EXERCISE:
From the data below, retype exactly the lines starting with the one that contains "140471993: small subunit" and ending with the one that contains "140472133: small subunit", both included.

RECORDS FOR THIS TASK:
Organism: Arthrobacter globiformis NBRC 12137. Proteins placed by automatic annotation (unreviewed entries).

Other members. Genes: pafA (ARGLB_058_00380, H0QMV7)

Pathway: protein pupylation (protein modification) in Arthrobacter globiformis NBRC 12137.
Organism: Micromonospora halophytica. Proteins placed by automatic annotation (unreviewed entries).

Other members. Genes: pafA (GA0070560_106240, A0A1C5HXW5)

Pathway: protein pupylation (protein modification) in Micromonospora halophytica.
==
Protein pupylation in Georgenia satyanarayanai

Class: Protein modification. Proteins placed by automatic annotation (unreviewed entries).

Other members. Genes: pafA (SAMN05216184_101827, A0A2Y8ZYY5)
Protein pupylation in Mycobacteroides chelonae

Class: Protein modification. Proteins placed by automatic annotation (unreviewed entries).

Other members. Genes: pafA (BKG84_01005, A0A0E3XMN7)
* * *
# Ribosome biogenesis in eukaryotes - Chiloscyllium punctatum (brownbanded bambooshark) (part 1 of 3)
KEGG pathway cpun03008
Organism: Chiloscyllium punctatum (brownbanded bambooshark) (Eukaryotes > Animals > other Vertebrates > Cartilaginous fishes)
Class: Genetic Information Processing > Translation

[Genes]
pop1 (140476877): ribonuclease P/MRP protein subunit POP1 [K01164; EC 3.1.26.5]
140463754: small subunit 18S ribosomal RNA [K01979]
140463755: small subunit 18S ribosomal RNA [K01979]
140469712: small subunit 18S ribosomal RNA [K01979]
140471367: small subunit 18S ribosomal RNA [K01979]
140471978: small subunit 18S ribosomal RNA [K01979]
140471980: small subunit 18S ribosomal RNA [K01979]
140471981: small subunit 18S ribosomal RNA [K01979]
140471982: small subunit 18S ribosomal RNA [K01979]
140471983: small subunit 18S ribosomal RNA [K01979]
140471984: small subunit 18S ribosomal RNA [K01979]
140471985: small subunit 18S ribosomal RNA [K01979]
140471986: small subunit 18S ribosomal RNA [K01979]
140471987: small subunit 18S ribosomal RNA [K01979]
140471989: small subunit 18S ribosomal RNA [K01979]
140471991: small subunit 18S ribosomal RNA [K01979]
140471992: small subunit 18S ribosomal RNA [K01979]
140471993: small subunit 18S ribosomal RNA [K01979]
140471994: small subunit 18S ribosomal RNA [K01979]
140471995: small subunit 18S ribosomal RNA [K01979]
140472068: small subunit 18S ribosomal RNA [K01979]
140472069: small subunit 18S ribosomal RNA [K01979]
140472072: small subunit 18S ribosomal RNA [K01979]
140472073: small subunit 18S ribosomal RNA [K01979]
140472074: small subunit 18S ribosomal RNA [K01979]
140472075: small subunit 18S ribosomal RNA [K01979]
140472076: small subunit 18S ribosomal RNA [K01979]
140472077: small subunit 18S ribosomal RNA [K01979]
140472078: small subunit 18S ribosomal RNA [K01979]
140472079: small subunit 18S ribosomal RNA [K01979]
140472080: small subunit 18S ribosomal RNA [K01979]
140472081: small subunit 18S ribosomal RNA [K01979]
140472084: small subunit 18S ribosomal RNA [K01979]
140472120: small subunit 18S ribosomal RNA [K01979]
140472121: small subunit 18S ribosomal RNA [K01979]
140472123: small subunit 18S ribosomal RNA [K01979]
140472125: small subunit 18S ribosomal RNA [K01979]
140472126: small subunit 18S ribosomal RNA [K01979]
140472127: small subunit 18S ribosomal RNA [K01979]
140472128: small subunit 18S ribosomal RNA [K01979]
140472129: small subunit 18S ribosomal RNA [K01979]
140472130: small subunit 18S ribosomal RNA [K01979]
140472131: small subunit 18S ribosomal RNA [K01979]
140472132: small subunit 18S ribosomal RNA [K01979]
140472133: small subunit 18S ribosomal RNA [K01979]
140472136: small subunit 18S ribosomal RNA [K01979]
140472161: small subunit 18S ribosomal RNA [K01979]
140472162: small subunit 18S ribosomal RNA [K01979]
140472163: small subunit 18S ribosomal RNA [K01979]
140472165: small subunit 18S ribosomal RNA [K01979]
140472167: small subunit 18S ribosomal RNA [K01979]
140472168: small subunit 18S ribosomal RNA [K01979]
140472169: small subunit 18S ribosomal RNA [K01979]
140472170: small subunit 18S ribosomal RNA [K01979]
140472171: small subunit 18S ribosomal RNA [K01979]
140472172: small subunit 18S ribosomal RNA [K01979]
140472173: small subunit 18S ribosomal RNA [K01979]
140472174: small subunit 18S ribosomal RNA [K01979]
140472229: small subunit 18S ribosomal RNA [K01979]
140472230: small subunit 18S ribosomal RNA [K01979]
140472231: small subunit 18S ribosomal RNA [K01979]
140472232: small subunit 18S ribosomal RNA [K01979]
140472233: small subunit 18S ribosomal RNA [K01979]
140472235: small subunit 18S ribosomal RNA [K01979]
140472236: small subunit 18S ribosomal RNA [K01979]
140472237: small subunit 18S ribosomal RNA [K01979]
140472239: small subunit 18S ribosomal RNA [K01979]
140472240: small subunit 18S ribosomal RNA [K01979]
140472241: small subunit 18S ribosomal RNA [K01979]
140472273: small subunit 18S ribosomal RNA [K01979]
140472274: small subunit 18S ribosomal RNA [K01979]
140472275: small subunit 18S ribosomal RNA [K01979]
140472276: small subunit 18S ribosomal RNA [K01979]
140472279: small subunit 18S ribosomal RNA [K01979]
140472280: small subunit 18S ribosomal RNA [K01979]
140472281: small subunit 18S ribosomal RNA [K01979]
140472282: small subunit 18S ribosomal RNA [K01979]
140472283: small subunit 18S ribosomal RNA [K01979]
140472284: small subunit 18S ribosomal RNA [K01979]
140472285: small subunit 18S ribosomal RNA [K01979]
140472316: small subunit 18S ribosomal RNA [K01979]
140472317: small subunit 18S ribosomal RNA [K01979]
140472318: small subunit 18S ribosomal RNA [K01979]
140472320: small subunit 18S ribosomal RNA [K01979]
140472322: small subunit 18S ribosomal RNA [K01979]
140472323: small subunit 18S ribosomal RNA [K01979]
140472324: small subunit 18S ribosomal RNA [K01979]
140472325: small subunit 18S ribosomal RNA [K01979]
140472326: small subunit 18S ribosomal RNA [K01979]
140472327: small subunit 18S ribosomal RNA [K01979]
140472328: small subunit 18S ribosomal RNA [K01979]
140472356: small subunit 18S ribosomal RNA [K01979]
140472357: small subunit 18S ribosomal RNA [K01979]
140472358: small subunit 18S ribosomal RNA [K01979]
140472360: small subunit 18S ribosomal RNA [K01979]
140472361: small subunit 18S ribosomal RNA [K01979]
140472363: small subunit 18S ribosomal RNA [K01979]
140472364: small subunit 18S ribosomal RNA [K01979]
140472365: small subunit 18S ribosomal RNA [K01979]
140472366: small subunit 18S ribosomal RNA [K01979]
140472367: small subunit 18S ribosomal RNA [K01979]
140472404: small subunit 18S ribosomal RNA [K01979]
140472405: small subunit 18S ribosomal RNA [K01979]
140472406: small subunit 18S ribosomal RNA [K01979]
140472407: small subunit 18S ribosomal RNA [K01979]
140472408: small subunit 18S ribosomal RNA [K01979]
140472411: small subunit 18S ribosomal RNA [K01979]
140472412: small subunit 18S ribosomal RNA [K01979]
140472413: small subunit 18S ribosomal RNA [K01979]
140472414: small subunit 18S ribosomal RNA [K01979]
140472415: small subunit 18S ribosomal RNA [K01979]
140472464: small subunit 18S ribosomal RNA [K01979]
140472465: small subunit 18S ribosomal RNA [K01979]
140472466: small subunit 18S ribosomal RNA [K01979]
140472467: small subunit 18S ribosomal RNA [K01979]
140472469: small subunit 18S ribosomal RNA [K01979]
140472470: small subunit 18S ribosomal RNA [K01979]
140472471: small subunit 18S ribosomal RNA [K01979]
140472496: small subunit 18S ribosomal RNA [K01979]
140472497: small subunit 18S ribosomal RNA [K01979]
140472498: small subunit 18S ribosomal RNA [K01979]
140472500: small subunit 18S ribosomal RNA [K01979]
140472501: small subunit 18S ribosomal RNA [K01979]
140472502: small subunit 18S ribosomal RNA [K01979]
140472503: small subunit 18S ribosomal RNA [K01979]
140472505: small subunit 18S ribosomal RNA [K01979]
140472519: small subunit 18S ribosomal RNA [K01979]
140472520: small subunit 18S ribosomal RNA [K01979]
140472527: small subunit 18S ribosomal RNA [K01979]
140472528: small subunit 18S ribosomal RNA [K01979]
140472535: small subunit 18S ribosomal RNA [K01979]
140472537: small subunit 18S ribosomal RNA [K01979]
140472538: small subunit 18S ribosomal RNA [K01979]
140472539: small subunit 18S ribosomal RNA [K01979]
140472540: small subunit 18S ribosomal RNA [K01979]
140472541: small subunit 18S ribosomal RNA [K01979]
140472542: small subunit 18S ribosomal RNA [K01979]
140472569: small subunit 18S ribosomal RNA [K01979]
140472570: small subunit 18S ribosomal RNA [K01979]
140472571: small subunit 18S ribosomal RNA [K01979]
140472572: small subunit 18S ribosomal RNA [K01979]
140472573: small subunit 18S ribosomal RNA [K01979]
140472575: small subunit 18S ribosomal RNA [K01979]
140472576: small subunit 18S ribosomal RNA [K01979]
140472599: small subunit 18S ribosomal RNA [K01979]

EXERCISE OUTPUT:
140471993: small subunit 18S ribosomal RNA [K01979]
140471994: small subunit 18S ribosomal RNA [K01979]
140471995: small subunit 18S ribosomal RNA [K01979]
140472068: small subunit 18S ribosomal RNA [K01979]
140472069: small subunit 18S ribosomal RNA [K01979]
140472072: small subunit 18S ribosomal RNA [K01979]
140472073: small subunit 18S ribosomal RNA [K01979]
140472074: small subunit 18S ribosomal RNA [K01979]
140472075: small subunit 18S ribosomal RNA [K01979]
140472076: small subunit 18S ribosomal RNA [K01979]
140472077: small subunit 18S ribosomal RNA [K01979]
140472078: small subunit 18S ribosomal RNA [K01979]
140472079: small subunit 18S ribosomal RNA [K01979]
140472080: small subunit 18S ribosomal RNA [K01979]
140472081: small subunit 18S ribosomal RNA [K01979]
140472084: small subunit 18S ribosomal RNA [K01979]
140472120: small subunit 18S ribosomal RNA [K01979]
140472121: small subunit 18S ribosomal RNA [K01979]
140472123: small subunit 18S ribosomal RNA [K01979]
140472125: small subunit 18S ribosomal RNA [K01979]
140472126: small subunit 18S ribosomal RNA [K01979]
140472127: small subunit 18S ribosomal RNA [K01979]
140472128: small subunit 18S ribosomal RNA [K01979]
140472129: small subunit 18S ribosomal RNA [K01979]
140472130: small subunit 18S ribosomal RNA [K01979]
140472131: small subunit 18S ribosomal RNA [K01979]
140472132: small subunit 18S ribosomal RNA [K01979]
140472133: small subunit 18S ribosomal RNA [K01979]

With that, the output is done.